• Problem requirements:
Look through the lines below and copy each one that includes "Imlunestrant".

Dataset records

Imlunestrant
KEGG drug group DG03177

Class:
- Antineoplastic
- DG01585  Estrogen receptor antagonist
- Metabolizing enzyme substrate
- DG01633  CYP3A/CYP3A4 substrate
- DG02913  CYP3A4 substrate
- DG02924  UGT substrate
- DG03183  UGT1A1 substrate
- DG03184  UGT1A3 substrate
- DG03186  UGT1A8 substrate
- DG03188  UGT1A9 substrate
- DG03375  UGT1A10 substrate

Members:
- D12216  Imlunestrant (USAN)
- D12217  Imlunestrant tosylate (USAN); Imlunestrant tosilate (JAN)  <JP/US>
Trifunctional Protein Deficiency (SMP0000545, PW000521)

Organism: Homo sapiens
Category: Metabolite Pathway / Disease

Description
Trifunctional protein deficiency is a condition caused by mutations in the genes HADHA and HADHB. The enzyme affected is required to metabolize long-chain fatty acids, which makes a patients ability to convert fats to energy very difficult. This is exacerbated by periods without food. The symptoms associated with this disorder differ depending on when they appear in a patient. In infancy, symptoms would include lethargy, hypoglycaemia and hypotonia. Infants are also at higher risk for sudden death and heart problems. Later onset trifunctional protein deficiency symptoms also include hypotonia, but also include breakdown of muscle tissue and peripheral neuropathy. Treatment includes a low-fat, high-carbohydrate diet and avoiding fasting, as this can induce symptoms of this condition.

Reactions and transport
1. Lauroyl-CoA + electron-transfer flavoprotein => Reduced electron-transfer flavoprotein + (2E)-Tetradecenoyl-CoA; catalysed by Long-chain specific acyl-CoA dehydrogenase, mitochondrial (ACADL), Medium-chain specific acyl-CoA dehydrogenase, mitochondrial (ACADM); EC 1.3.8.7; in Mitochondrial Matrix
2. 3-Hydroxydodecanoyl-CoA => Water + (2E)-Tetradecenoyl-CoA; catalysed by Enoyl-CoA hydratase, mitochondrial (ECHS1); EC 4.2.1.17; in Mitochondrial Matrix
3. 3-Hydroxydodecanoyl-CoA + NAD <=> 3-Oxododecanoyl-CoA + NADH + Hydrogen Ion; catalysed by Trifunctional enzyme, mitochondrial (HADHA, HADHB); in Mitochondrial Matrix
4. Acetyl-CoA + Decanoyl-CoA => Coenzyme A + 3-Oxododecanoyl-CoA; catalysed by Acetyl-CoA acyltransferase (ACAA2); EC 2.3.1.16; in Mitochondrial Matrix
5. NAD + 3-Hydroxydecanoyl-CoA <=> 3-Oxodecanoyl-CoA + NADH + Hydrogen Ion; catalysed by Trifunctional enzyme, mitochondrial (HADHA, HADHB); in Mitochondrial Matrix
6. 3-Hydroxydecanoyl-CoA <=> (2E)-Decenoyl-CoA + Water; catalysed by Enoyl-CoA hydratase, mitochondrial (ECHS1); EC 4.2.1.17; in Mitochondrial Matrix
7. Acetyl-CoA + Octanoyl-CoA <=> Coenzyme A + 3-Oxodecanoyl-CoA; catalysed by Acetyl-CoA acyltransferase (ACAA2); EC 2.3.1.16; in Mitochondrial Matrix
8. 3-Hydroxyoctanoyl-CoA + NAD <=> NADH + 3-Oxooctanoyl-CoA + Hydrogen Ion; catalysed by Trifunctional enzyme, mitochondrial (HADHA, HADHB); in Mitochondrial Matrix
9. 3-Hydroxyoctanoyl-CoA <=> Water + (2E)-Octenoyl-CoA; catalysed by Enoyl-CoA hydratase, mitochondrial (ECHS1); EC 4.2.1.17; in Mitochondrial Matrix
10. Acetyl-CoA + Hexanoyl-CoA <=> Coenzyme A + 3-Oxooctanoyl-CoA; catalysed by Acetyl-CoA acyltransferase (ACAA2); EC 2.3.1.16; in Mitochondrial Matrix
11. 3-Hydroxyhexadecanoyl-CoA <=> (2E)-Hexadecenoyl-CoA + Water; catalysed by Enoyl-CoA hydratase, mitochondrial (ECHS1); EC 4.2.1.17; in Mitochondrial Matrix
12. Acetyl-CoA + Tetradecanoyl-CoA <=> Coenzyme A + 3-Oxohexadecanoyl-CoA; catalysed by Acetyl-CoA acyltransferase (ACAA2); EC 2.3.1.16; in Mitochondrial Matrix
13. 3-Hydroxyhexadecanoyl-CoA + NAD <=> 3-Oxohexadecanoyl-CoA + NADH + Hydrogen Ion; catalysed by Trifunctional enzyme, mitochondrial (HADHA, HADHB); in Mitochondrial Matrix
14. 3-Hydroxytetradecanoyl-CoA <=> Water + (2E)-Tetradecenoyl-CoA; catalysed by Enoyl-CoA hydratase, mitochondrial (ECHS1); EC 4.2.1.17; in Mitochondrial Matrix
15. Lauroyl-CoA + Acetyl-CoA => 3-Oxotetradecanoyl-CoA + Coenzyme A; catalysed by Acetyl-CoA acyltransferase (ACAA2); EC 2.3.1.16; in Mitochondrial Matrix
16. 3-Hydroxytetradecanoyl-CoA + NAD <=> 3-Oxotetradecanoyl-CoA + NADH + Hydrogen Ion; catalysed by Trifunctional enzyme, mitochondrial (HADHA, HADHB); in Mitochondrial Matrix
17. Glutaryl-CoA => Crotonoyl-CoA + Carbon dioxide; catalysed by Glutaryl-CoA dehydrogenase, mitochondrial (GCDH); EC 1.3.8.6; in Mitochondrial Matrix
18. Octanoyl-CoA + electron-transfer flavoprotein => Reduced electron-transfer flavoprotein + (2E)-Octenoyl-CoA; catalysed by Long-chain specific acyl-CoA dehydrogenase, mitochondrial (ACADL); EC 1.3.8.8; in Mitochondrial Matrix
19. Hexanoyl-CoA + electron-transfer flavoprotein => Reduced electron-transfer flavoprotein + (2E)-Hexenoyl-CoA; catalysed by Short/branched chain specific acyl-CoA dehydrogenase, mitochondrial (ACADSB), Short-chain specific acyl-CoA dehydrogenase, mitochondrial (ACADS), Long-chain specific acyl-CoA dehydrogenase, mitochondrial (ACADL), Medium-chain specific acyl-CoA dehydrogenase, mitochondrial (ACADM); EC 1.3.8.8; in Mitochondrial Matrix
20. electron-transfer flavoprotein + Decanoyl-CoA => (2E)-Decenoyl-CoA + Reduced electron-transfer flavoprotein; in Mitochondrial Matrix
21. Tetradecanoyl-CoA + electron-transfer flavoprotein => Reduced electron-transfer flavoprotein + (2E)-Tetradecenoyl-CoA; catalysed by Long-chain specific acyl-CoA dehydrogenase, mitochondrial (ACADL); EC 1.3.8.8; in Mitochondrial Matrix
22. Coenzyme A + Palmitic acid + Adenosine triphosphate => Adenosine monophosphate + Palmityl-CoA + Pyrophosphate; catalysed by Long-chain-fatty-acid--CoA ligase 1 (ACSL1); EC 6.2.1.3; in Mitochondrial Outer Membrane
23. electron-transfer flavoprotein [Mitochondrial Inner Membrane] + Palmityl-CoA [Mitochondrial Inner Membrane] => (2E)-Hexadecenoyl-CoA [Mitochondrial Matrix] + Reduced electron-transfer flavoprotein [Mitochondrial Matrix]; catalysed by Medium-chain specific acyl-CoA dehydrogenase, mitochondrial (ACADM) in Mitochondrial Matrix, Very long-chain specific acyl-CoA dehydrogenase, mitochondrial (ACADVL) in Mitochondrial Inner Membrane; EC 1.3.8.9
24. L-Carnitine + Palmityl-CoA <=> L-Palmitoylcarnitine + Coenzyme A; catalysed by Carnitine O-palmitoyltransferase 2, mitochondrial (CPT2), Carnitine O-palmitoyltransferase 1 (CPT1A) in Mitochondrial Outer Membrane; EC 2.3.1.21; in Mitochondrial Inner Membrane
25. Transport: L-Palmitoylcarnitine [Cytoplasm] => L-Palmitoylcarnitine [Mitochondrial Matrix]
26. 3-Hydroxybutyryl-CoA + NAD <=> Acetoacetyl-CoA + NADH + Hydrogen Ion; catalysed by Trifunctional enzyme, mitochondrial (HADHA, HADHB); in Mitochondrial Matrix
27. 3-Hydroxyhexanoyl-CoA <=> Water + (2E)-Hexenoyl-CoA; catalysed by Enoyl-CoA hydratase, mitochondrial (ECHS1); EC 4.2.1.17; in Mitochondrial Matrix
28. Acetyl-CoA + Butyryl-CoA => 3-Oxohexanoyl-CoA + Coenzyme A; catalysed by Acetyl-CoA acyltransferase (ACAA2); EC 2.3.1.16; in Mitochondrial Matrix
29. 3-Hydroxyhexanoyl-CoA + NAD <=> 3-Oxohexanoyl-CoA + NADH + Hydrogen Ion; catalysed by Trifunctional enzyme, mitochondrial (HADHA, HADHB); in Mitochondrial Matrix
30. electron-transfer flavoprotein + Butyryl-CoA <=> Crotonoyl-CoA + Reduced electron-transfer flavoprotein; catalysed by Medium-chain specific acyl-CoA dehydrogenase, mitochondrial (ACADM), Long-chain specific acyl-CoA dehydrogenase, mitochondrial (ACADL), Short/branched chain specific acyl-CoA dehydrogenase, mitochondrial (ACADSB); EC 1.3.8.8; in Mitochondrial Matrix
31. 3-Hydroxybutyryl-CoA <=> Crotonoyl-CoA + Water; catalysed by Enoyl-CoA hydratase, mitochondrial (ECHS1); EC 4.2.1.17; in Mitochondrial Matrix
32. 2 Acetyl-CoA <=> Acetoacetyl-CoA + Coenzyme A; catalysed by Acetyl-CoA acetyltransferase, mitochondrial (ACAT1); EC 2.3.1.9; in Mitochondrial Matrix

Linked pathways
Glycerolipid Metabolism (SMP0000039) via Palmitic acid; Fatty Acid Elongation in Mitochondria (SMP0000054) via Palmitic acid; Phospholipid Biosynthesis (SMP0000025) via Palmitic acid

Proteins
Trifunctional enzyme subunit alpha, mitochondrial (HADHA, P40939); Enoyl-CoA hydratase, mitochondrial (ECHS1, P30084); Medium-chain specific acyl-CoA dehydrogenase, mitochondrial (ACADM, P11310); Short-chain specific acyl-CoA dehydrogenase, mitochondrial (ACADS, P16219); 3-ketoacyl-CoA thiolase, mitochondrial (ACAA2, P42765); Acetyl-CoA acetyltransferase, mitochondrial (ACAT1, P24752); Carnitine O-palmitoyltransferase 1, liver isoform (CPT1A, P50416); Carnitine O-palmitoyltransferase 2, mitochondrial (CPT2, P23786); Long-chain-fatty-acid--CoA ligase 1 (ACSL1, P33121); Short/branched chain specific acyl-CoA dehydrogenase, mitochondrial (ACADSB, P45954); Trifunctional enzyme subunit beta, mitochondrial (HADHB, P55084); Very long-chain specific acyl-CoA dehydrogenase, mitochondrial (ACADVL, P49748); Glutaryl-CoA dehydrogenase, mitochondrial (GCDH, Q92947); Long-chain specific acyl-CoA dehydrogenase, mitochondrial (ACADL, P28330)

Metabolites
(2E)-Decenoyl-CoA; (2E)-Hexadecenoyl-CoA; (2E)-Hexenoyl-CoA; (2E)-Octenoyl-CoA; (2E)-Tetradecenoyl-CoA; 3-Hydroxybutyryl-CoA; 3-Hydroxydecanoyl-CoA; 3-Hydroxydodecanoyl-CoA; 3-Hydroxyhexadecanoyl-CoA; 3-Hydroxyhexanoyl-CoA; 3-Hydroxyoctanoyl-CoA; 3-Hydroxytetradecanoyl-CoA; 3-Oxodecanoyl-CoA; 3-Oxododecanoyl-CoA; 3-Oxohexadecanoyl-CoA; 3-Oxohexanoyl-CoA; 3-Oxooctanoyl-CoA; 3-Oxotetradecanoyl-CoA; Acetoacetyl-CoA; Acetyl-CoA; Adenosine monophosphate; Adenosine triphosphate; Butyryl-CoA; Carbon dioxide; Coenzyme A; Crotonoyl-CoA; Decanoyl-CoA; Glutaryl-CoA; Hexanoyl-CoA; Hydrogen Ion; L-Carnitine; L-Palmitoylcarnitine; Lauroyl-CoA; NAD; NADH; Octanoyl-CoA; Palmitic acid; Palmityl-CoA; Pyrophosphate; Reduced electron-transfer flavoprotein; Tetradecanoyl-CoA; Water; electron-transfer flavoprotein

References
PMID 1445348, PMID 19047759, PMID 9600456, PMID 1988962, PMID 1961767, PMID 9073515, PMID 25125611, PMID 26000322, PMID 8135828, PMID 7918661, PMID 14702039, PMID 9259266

• Completed task:
Imlunestrant
- D12216  Imlunestrant (USAN)
- D12217  Imlunestrant tosylate (USAN); Imlunestrant tosilate (JAN)  <JP/US>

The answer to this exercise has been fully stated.